Monday, August 03, 2020

OVP: The Sea Inside (2004)

Film: The Sea Inside (2004)
Stars: Javier Bardem, Belen Rueda, Lola Duenas, Celso Bugallo, Mabel Rivera
Director: Alejandro Amenabar
Oscar History: 2 nominations (Best Foreign Language Film-Spain*, Makeup)
Snap Judgment Ranking: 2/5 stars

It's a new week on the blog, and if you've been following along at all this summer, that means a new theme!  This week, since Americans shouldn't (and in most cases, can't) travel abroad, we're going to do that cinematically by taking a peak at five films that were nominated for the Best Foreign Language Film Oscar, and we're going to start out with a movie that actually won this trophy, Spain's The Sea Inside.  The film takes place kind of in a weird point in Javier Bardem's career.  At this point Bardem had been nominated for an Oscar (for Before Night Falls), and was famous enough that there was a lot of talk about him getting nominated for this performance in 2004, but wasn't quite at the place he is now, post his Oscar win & stint as a James Bond villain.  Therefore this is still on his climb up the ladder in the real-life story of Ramon Sampedro, a quadriplegic who wanted the right to die.

(Spoilers Ahead) The film features Ramon (Bardem), a writer who during a freak accident in his youth paralyzed himself from the neck down, thus making it virtually impossible for him to move in the way he had once done.  He is interviewed by Julia (Rueda), a woman suffering from Cadasil syndrome (which seems to have a situation that typically arises in your 40's and 50's where you continually have a series of strokes, and there isn't a cure), who has sympathy for his lifelong cause-to legally be able to kill himself, something he is unable to do on his own because of his situation.  His family loves him, and has a complicated attitude toward his fight (understanding his pain, but not wanting him to die despite his curmudgeonly attitude toward them).  Eventually he meets a woman named Rosa (Duenas) who falls in love with him, enough so that she's willing to help him die.

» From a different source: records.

Folate biosynthesis in an organism or community that the file does not name
Subsystem of AAA278O22_SEED_model (celawson87/reverseEcology), a genome-scale metabolic model of an organism or community that the file does not name. It holds 11 reactions and 8 genes.
The model file names no subsystems; reactions are grouped by the subsystem or pathway that their identifiers have in BiGG, VMH, KEGG or MetaCyc.

reaction | equation | compartment | EC | gene rule | PMID
rxn00302_c0: GTP 7,8-8,9-dihydrolase | H2O + GTP => Formamidopyrimidine nucleoside triphosphate | cytosol_0 | 3.5.4.16 | kb|g.261686.CDS.1116 | -
rxn03419_c0: Formamidopyrimidine nucleoside triphosphate 7,8-8,9-dihydrolase | H2O + Formamidopyrimidine nucleoside triphosphate <=> H+ + 2,5-Diaminopyrimidine nucleoside triphosphate + Formate | cytosol_0 | 3.5.4.16 | kb|g.261686.CDS.1116 | -
rxn03421_c0: GTP 7,8-8,9-dihydrolase | 2,5-Diaminopyrimidine nucleoside triphosphate <=> 2,5-Diamino-6-(5'-triphosphoryl-3',4'-trihydroxy-2'-oxopentyl)- amino-4-oxopyrimidine | cytosol_0 | 6.-.-.- | kb|g.261686.CDS.1116 | -
rxn03174_c0: 2-Amino-4-hydroxy-6-(erythro-1,2,3-trihydroxypropyl) | 2,5-Diamino-6-(5'-triphosphoryl-3',4'-trihydroxy-2'-oxopentyl)- amino-4-oxopyrimidine => H2O + 7,8-Dihydroneopterin 3'-triphosphate | cytosol_0 | 3.5.4.16 | kb|g.261686.CDS.1116 | -
rxn02504_c0: 2-Amino-4-hydroxy-6-(D-erythro-1,2,3-trihydroxypropyl)-7,8- | Dihydroneopterin <=> 6-hydroxymethyl dihydropterin + Glycolaldehyde | cytosol_0 | 4.1.2.25 | kb|g.261686.CDS.1114 | -
rxn02200_c0: 2-Amino-4-hydroxy-6-hydroxymethyl-7,8-dihydropteridine:4- | 6-hydroxymethyl dihydropterin + ABEE <=> Dihydropteroate + H2O | cytosol_0 | 2.5.1.15 | kb|g.261686.CDS.1115 | -
rxn01603_c0: 7,8-dihydropteroate:L-glutamate ligase (ADP-forming) | Dihydropteroate + ATP + L-Glutamate => H+ + Dihydrofolate + Phosphate + ADP | cytosol_0 | 6.3.2.17 | kb|g.261686.CDS.409 and kb|g.261686.CDS.409 | -
rxn02503_c0: ATP:2-amino-4-hydroxy-6-hydroxymethyl-7,8-dihydropteridine | 6-hydroxymethyl dihydropterin + ATP <=> AMP + 2-Amino-4-hydroxy-6-hydroxymethyl-7-8-dihydropteridinediphosphate | cytosol_0 | 2.7.6.3 | kb|g.261686.CDS.1113 | -
rxn02201_c0: 2-Amino-4-hydroxy-6-hydroxymethyl-7,8-dihydropteridine- | 2-Amino-4-hydroxy-6-hydroxymethyl-7-8-dihydropteridinediphosphate + ABEE => Dihydropteroate + PPi | cytosol_0 | 2.5.1.15 | kb|g.261686.CDS.1115 | -
rxn01257_c0: chorismate:L-glutamine aminotransferase | L-Glutamine + Chorismate <=> ADC + L-Glutamate | cytosol_0 | 2.6.1.85 | (kb|g.261686.CDS.977 or kb|g.261686.CDS.986) or kb|g.261686.CDS.1145 or kb|g.261686.CDS.1145 | -
rxn00689_c0: Tetrahydrofolate:L-glutamate gamma-ligase (ADP-forming) | ATP + Tetrahydrofolate + L-Glutamate => H+ + Phosphate + THF-L-glutamate + ADP | cytosol_0 | 6.3.2.17 | kb|g.261686.CDS.409 and kb|g.261686.CDS.409 | -

Genes: kb|g.261686.CDS.1116, kb|g.261686.CDS.409, kb|g.261686.CDS.1115, kb|g.261686.CDS.1114, kb|g.261686.CDS.1113, kb|g.261686.CDS.977, kb|g.261686.CDS.986, kb|g.261686.CDS.1145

The film is intriguing, mostly because this is a political issue that rather than being resolved in one side's favor, kind of just disappeared (at least in American domestic politics-I'm aware this is more of a conversation in Europe, particularly in The Sea Inside's country of Spain).  Euthanasia was once a more hot-button issue (certainly I remember it being so in 2004), but unlike social issues such as stem-cell research or gay marriage, it didn't pick one side, and unlike abortion, it isn't something we still really discuss in the States.  If there's any side that euthanasia lands on, it's against Ramon's belief-most countries (including the United States) don't allow for euthanasia in this situation, since Ramon has brain function and his disability is physical, rather than mental or terminally medical (he is not going to die from this, even if it causes him pain).  Thus, the movie feels like a strange curiosity as unlike issue films, even international ones, this doesn't really get resolved in the direction of what the main characters are trying to achieve in the real world.

The actual film, though, is a snore.  This movie is repetitive-its story is compelling, but it doesn't know what to do with it, and Bardem doesn't bring enough life to his main character.  I feel like a lot of the kudos were more for the physical endurance that he had to achieve for playing this character, but there's not enough spirit in what he's bringing to the screen-there's not enough doubt as he encounters people who might want to change his point-of-view like Julia and Rosa.  I left the movie feeling like it was overlong and kind of schlocky, a missed opportunity that got bogged down in a political conversation that doesn't feel timely.